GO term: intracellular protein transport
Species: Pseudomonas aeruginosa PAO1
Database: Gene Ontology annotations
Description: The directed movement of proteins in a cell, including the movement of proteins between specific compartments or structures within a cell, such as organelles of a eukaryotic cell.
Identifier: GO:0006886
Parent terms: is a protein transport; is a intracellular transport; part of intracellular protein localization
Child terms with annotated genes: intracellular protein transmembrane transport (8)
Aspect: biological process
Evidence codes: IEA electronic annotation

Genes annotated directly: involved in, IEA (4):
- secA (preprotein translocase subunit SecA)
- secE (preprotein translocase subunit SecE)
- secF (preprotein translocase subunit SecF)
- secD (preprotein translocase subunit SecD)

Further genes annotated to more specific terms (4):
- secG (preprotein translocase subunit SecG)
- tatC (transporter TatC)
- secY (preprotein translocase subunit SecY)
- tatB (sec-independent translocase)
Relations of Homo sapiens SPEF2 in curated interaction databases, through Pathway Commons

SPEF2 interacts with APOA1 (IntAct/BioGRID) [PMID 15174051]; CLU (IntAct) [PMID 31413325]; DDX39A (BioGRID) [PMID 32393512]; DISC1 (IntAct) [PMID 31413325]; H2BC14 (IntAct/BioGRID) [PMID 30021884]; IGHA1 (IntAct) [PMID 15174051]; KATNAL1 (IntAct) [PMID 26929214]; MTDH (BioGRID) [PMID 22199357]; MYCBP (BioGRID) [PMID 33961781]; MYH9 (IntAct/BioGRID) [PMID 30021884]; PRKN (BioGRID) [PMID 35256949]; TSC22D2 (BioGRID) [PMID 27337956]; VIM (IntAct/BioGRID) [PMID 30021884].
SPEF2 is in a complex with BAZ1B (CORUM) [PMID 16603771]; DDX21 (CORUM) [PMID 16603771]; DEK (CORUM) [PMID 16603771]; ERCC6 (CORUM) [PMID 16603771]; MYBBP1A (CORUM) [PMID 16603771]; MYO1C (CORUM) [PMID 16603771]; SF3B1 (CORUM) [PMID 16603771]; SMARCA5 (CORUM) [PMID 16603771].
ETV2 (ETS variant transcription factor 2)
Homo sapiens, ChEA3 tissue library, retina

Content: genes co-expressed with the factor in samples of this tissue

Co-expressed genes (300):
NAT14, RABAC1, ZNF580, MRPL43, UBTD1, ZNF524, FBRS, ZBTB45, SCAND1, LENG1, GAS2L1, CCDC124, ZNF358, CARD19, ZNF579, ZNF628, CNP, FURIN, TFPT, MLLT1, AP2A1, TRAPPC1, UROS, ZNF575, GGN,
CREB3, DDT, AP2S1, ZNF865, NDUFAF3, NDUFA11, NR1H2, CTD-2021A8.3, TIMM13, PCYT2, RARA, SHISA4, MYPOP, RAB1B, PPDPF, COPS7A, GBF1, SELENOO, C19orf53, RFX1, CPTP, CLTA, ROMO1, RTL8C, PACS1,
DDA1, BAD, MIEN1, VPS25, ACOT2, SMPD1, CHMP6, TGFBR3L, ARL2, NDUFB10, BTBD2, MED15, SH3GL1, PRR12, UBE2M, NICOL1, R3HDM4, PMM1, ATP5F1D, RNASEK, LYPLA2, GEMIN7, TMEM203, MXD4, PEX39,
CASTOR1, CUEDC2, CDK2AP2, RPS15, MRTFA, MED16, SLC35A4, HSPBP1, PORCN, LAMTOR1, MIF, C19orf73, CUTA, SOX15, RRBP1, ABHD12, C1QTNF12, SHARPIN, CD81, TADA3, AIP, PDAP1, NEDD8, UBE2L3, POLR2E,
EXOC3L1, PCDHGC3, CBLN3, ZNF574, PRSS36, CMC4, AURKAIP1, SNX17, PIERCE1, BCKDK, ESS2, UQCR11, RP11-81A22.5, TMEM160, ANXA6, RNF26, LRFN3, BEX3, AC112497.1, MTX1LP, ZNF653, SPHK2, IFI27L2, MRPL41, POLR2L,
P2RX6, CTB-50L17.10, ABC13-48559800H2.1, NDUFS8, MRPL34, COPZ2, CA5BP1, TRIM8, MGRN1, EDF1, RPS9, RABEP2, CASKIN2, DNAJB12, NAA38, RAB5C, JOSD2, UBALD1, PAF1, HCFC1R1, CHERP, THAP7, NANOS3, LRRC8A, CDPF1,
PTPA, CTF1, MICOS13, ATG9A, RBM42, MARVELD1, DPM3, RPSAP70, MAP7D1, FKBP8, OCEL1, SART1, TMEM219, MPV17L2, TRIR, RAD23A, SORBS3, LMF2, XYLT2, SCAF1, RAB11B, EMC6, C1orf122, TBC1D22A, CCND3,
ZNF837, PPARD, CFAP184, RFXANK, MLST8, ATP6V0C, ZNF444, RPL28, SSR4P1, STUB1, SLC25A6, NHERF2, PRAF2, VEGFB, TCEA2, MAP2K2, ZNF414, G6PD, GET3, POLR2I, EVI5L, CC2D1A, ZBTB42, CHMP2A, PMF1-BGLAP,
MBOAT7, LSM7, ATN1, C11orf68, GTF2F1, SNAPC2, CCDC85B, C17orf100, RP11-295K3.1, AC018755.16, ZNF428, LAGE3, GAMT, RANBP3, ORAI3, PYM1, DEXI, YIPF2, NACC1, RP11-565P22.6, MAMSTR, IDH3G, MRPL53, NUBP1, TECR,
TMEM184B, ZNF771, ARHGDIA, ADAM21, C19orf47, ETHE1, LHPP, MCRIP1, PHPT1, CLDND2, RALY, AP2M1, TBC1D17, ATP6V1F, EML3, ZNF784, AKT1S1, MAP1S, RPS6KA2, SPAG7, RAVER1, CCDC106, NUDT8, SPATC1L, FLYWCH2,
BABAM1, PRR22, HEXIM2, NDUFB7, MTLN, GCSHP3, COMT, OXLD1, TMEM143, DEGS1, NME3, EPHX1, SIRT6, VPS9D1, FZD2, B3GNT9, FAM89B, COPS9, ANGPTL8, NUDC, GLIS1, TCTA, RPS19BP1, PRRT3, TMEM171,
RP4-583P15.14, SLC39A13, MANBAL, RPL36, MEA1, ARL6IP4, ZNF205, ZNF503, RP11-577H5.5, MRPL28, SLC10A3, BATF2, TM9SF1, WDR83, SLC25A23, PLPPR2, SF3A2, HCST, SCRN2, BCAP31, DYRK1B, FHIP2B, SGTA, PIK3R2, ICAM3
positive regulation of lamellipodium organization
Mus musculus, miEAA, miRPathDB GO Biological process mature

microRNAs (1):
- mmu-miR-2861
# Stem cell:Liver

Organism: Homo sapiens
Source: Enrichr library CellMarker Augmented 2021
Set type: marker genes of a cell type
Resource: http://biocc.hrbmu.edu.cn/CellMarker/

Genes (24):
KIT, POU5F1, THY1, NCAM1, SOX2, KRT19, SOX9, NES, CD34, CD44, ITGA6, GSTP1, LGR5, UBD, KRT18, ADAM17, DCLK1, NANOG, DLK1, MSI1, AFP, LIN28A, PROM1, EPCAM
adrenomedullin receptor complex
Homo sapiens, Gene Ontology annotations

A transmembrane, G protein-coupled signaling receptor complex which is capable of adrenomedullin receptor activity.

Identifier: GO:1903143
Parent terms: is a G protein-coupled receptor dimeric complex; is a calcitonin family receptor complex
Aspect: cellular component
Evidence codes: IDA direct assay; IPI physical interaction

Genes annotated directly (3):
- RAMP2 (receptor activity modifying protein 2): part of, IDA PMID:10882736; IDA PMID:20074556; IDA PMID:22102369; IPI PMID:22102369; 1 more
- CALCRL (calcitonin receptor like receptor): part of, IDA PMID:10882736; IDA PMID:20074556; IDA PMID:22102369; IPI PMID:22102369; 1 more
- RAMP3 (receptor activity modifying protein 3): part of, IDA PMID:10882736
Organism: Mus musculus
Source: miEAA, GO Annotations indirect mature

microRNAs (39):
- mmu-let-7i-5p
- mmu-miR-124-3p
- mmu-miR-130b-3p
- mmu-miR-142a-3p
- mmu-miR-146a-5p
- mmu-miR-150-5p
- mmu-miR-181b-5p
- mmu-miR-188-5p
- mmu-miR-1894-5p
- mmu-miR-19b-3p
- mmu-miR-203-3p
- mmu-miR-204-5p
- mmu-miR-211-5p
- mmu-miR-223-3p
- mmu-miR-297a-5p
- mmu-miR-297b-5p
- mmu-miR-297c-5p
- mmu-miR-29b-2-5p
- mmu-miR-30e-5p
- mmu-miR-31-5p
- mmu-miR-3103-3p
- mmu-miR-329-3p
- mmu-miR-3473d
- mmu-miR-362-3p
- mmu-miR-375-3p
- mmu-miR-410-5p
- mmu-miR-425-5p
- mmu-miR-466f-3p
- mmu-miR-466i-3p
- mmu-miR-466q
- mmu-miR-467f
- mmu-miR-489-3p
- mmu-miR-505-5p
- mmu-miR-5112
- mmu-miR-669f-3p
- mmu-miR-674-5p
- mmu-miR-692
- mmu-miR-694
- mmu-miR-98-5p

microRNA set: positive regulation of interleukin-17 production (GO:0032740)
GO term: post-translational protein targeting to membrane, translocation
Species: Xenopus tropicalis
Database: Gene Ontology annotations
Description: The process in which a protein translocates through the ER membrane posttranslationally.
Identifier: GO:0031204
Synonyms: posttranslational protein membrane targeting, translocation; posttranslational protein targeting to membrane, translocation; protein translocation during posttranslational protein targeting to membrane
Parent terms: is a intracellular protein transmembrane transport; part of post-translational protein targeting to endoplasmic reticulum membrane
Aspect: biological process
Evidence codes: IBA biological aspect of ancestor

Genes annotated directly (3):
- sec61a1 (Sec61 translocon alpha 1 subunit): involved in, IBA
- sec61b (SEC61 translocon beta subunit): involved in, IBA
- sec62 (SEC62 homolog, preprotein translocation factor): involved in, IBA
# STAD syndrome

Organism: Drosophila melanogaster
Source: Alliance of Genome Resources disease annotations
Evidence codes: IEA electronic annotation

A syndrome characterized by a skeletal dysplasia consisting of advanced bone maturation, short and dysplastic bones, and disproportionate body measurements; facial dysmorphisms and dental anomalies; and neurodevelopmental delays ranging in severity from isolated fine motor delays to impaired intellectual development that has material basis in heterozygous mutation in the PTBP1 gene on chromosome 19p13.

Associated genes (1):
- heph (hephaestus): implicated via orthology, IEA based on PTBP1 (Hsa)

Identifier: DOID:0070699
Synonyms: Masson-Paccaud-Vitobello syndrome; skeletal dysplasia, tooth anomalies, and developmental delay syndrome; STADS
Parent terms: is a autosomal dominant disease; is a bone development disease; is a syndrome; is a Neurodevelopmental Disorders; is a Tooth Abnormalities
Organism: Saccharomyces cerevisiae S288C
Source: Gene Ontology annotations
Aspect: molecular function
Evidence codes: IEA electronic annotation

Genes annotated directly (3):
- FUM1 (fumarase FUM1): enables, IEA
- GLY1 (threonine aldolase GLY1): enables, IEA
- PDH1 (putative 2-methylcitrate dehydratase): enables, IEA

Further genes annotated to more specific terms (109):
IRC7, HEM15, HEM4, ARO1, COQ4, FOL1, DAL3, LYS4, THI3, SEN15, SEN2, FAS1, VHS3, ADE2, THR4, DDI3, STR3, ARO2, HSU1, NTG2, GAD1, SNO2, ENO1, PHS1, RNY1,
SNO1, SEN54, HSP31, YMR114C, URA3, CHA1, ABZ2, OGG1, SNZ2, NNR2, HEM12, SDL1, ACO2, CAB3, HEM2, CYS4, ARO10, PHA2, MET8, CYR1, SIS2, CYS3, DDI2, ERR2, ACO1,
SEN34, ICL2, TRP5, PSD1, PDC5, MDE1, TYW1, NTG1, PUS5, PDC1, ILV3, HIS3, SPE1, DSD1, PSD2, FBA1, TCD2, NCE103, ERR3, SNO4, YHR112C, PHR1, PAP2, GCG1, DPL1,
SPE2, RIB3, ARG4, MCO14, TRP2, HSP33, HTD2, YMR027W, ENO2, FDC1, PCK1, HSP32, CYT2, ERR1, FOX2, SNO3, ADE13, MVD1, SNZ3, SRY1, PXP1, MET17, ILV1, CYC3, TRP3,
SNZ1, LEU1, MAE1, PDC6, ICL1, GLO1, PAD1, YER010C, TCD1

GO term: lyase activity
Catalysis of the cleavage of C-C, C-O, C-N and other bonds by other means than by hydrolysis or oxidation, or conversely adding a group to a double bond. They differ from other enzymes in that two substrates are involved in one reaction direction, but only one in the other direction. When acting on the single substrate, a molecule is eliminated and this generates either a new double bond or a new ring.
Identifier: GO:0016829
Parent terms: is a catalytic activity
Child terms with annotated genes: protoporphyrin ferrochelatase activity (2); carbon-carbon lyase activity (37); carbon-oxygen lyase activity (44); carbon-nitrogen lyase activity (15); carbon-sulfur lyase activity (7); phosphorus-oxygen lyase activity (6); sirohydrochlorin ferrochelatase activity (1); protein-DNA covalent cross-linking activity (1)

● WHAT TO PRODUCE
After locating the line with "Set type: marker genes of a cell type" above, return that line and every later line through the one with "microRNA set: positive", word for word and with nothing else.

● RESPONSE BELOW
Set type: marker genes of a cell type
Resource: http://biocc.hrbmu.edu.cn/CellMarker/

Genes (24):
KIT, POU5F1, THY1, NCAM1, SOX2, KRT19, SOX9, NES, CD34, CD44, ITGA6, GSTP1, LGR5, UBD, KRT18, ADAM17, DCLK1, NANOG, DLK1, MSI1, AFP, LIN28A, PROM1, EPCAM
adrenomedullin receptor complex
Homo sapiens, Gene Ontology annotations

A transmembrane, G protein-coupled signaling receptor complex which is capable of adrenomedullin receptor activity.

Identifier: GO:1903143
Parent terms: is a G protein-coupled receptor dimeric complex; is a calcitonin family receptor complex
Aspect: cellular component
Evidence codes: IDA direct assay; IPI physical interaction

Genes annotated directly (3):
- RAMP2 (receptor activity modifying protein 2): part of, IDA PMID:10882736; IDA PMID:20074556; IDA PMID:22102369; IPI PMID:22102369; 1 more
- CALCRL (calcitonin receptor like receptor): part of, IDA PMID:10882736; IDA PMID:20074556; IDA PMID:22102369; IPI PMID:22102369; 1 more
- RAMP3 (receptor activity modifying protein 3): part of, IDA PMID:10882736
Organism: Mus musculus
Source: miEAA, GO Annotations indirect mature

microRNAs (39):
- mmu-let-7i-5p
- mmu-miR-124-3p
- mmu-miR-130b-3p
- mmu-miR-142a-3p
- mmu-miR-146a-5p
- mmu-miR-150-5p
- mmu-miR-181b-5p
- mmu-miR-188-5p
- mmu-miR-1894-5p
- mmu-miR-19b-3p
- mmu-miR-203-3p
- mmu-miR-204-5p
- mmu-miR-211-5p
- mmu-miR-223-3p
- mmu-miR-297a-5p
- mmu-miR-297b-5p
- mmu-miR-297c-5p
- mmu-miR-29b-2-5p
- mmu-miR-30e-5p
- mmu-miR-31-5p
- mmu-miR-3103-3p
- mmu-miR-329-3p
- mmu-miR-3473d
- mmu-miR-362-3p
- mmu-miR-375-3p
- mmu-miR-410-5p
- mmu-miR-425-5p
- mmu-miR-466f-3p
- mmu-miR-466i-3p
- mmu-miR-466q
- mmu-miR-467f
- mmu-miR-489-3p
- mmu-miR-505-5p
- mmu-miR-5112
- mmu-miR-669f-3p
- mmu-miR-674-5p
- mmu-miR-692
- mmu-miR-694
- mmu-miR-98-5p

microRNA set: positive regulation of interleukin-17 production (GO:0032740)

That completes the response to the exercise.